At times when the Manager anticipates adverse conditions, the Manager may want to protect gains on securities without actually selling them. The Manager might use swaps to seek to neutralize the effect of any price declines without selling the securities.

Use of these strategies can increase the operating costs of the Funds and can lead to loss of principal.


The following replaces the information in the section entitled “How we manage the Funds – The securities in which the Funds typically invest – Municipal leases and certificates of participation – How the Funds use them:”.

Municipal leases and certificates of participation

How the Funds use them: Each Fund may invest without limit in investment grade municipal lease obligations (primarily through COPs), which are rated in the top four quality grades by S&P, similarly rated by another NRSRO, or those that are deemed to be of comparable quality by the Manager.

Each Fund (except for Delaware Minnesota High-Yield Municipal Bond Fund) may invest in below-investment-grade municipal lease obligations (primarily through COPs), subject to its 20% limit on investments in high yield fixed income securities. Delaware Minnesota High-Yield Municipal Bond Fund may invest without limit in below-investment-grade municipal lease obligations.

As with a Fund's other investments, the Manager expects the Fund's investments in municipal lease obligations to be exempt from regular federal income tax. Each Fund will rely on the opinion of the bond issuer's counsel for a determination of the bond's tax-exempt status.

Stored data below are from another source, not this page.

45. isotetradecanoyl-1-acylglycerol-3-phosphate O-acyltransferase, EC 2.3.1.51
   1-isotetradecanoyl-sn-glycerol 3-phosphate (12-methyl-tridecanoyl, iso-C14) + fa1coa,Iso-C14:0 CoA Isotetradecanoyl-CoA -> CoA + H+ + 1,2-diisotetradecanoyl-sn-glycerol 3-phosphate (12-methyl-tridecanoyl, iso-C14)  (cytoplasm)
   Genes: AYS68_RS06880 or WP_000841631.1

46. isotetradecanoyl-phosphatidate cytidylyltransferase, EC 2.7.7.41
   CTP + H+ + 1,2-diisotetradecanoyl-sn-glycerol 3-phosphate (12-methyl-tridecanoyl, iso-C14) -> CDP-1,2-diisotetradecanoylglycerol (12-methyl-tridecanoyl, iso-C14) + Diphosphate  (cytoplasm)
   Genes: AYS68_RS01445 or WP_000656951.1

47. isotetradecanoyl-CDPdiacylglycerolsn-glycerol-3-phosphate 3-phosphatidyltransferase, EC 2.7.8.5
   CDP-1,2-diisotetradecanoylglycerol (12-methyl-tridecanoyl, iso-C14) + Glycerol 3-phosphate -> CMP + H+ + Phosphatidylglycerophosphate (12-methyltridecanoyl, iso-C14)  (cytoplasm)
   Genes: AYS68_RS02505 or WP_000866199.1

48. isotetradecanoyl-Phosphatidylglycerophosphate phosphohydrolase, EC 3.1.3.27
   H2O + Phosphatidylglycerophosphate (12-methyltridecanoyl, iso-C14) -> Phosphatidylglycerol (12-methyltridecanoyl, iso-C14) + phosphate  (cytoplasm)
   Genes: WP_000357107.1 or AYS68_RS04260

49. isotetradecanoyl-CDPdiacylglycerol-serine O-phosphatidyltransferase, EC 2.7.8.8
   CDP-1,2-diisotetradecanoylglycerol (12-methyl-tridecanoyl, iso-C14) + L-serine -> CMP + H+ + Phosphatidylserine (12-methyl-tridecanoyl, iso-C14)  (cytoplasm)
   Genes: WP_001122223.1 or AYS68_RS02235

50. isotetradecanoyl-phosphatidylserine decarboxylase, EC 4.1.1.65
   H+ + Phosphatidylserine (12-methyl-tridecanoyl, iso-C14) -> CO2 + Phosphatidylethanolamine (12-methyl-tridecanoyl, iso-C14)  (cytoplasm)
   Genes: WP_000226218.1

51. isotetradecanoyl-glycerol-3-phosphate O-acyltransferase, EC 2.3.1.15
   Glycerol 3-phosphate + H+ + fa1coa,Iso-C14:0 CoA Isotetradecanoyl-CoA -> 1-isotetradecanoyl-sn-glycerol 3-phosphate (12-methyl-tridecanoyl, iso-C14) + CoA  (cytoplasm)
   Genes: WP_001877123.1 or (AYS68_RS01375 and AYS68_RS07205)

52. isopentadecanoyl-1-acylglycerol-3-phosphate O-acyltransferase, EC 2.3.1.51
   1-isopentadecanoyl-sn-glycerol 3-phosphate (13-methyl-tetradecanoyl, iso-C15) + fa3coa,Iso-C15:0 CoA Isopentadecanoyl-CoA -> CoA + H+ + 1,2-diisopentadecanoyl-sn-glycerol 3-phosphate (13-methyl-tetradecanoyl, iso-C15)  (cytoplasm)
   Genes: WP_000841631.1 or AYS68_RS06880

53. isopentadecanoyl-phosphatidate cytidylyltransferase, EC 2.7.7.41
   CTP + H+ + 1,2-diisopentadecanoyl-sn-glycerol 3-phosphate (13-methyl-tetradecanoyl, iso-C15) -> CDP-1,2-diisopentadecanoylglycerol (13-methyl-tetradecanoyl, iso-C15) + Diphosphate  (cytoplasm)
   Genes: WP_000656951.1 or AYS68_RS01445

54. isopentadecanoyl-CDPdiacylglycerolsn-glycerol-3-phosphate 3-phosphatidyltransferase, EC 2.7.8.5
   CDP-1,2-diisopentadecanoylglycerol (13-methyl-tetradecanoyl, iso-C15) + Glycerol 3-phosphate -> CMP + H+ + Phosphatidylglycerophosphate (13-methyltetradecanoyl, iso-C15)  (cytoplasm)
   Genes: AYS68_RS02505 or WP_000866199.1

55. isopentadecanoyl-Phosphatidylglycerophosphate phosphohydrolase, EC 3.1.3.27
   H2O + Phosphatidylglycerophosphate (13-methyltetradecanoyl, iso-C15) -> Phosphatidylglycerol (13-methyltetradecanoyl, iso-C15) + phosphate  (cytoplasm)
   Genes: WP_000357107.1 or AYS68_RS04260

56. isopentadecanoyl-CDPdiacylglycerol-serine O-phosphatidyltransferase, EC 2.7.8.8
   CDP-1,2-diisopentadecanoylglycerol (13-methyl-tetradecanoyl, iso-C15) + L-serine -> CMP + H+ + Phosphatidylserine (13-methyl-tetradecanoyl, iso-C15)  (cytoplasm)
   Genes: AYS68_RS02235 or WP_001122223.1

57. isopentadecanoyl-phosphatidylserine decarboxylase, EC 4.1.1.65
   H+ + Phosphatidylserine (13-methyl-tetradecanoyl, iso-C15) -> CO2 + Phosphatidylethanolamine (13-methyl-tetradecanoyl, iso-C15)  (cytoplasm)
   Genes: WP_000226218.1

58. isopentadecanoyl-glycerol-3-phosphate O-acyltransferase, EC 2.3.1.15
   Glycerol 3-phosphate + H+ + fa3coa,Iso-C15:0 CoA Isopentadecanoyl-CoA -> 1-isopentadecanoyl-sn-glycerol 3-phosphate (13-methyl-tetradecanoyl, iso-C15) + CoA  (cytoplasm)
   Genes: WP_001877123.1 or (AYS68_RS01375 and AYS68_RS07205)

59. isoheptadecanoyl-1-acylglycerol-3-phosphate O-acyltransferase, EC 2.3.1.51
   1-isoheptadecanoyl-sn-glycerol 3-phosphate (15-methyl-hexadecanoyl, iso-C17) + fa11coa, Iso-C17:0 CoA Isoheptadecanoyl-CoA -> CoA + 1,2-diisoheptadecanoyl-sn-glycerol 3-phosphate (15-methyl-hexadecanoyl, iso-C17)  (cytoplasm)
   Genes: WP_000841631.1 or AYS68_RS06880

60. isoheptadecanoyl-phosphatidate cytidylyltransferase, EC 2.7.7.41
   CTP + H+ + 1,2-diisoheptadecanoyl-sn-glycerol 3-phosphate (15-methyl-hexadecanoyl, iso-C17) -> CDP-1,2-diisoheptadecanoylglycerol (15-methyl-hexadecanoyl, iso-C17) + Diphosphate  (cytoplasm)
   Genes: AYS68_RS01445 or WP_000656951.1

61. isoheptadecanoyl-CDPdiacylglycerolsn-glycerol-3-phosphate 3-phosphatidyltransferase, EC 2.7.8.5
   CDP-1,2-diisoheptadecanoylglycerol (15-methyl-hexadecanoyl, iso-C17) + Glycerol 3-phosphate -> CMP + H+ + Phosphatidylglycerophosphate (15-methyl-hexadecanoyl, iso-C17)  (cytoplasm)
   Genes: WP_000866199.1 or AYS68_RS02505

62. isoheptadecanoyl-Phosphatidylglycerophosphate phosphohydrolase, EC 3.1.3.27
   H2O + Phosphatidylglycerophosphate (15-methyl-hexadecanoyl, iso-C17) -> Phosphatidylglycerol (15-methyl-hexadecanoyl, iso-C17) + phosphate  (cytoplasm)
   Genes: WP_000357107.1 or AYS68_RS04260

63. isoheptadecanoyl-CDPdiacylglycerol-serine O-phosphatidyltransferase, EC 2.7.8.8
   CDP-1,2-diisoheptadecanoylglycerol (15-methyl-hexadecanoyl, iso-C17) + L-serine -> CMP + H+ + Phosphatidylserine (15-methyl-hexadecanoyl, iso-C17)  (cytoplasm)
   Genes: WP_001122223.1 or AYS68_RS02235

64. isoheptadecanoyl-phosphatidylserine decarboxylase, EC 4.1.1.65
   H+ + Phosphatidylserine (15-methyl-hexadecanoyl, iso-C17) -> CO2 + Phosphatidylethanolamine (15-methyl-hexadecanoyl, iso-C17)  (cytoplasm)
   Genes: WP_000226218.1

A feature that distinguishes COPs from municipal debt is that leases typically contain a “non appropriation” or “abatement” clause. This means that the municipality leasing the property or facility must use its best efforts to make lease payments but may terminate the lease without penalty if its legislature or other appropriating body does not allocate the necessary money. In such a case, the creator of the COP, or its agent, is typically entitled to repossess the property. In many cases, however, the market value of the property will be less than the amount the municipality was paying.

Because everyone’s tax situation is unique, you should consult your tax professional about federal, state, local, or foreign tax consequences before making an investment in the Funds.

Delaware Management Company (Manager) is an indirect wholly owned subsidiary of Macquarie Group Limited (MGL). None of the entities noted in this document is an authorized deposit-taking institution for the purposes of the Banking Act 1959 (Commonwealth of Australia) and the obligations of these entities do not represent deposits or other liabilities of Macquarie Bank Limited ABN 46 008 583 542 (Macquarie Bank). Macquarie Bank does not guarantee or otherwise provide assurance in respect of the obligations of these entities. In addition, if this document relates to an investment (a) each investor is subject to investment risk including possible delays in repayment and loss of income and principal invested and (b) none of Macquarie Bank or any other Macquarie Group company guarantees any particular rate of return on or the performance of the investment, nor do they guarantee repayment of capital in respect of the investment.


Please keep this Supplement for future reference.

This Supplement is dated March 8, 2022.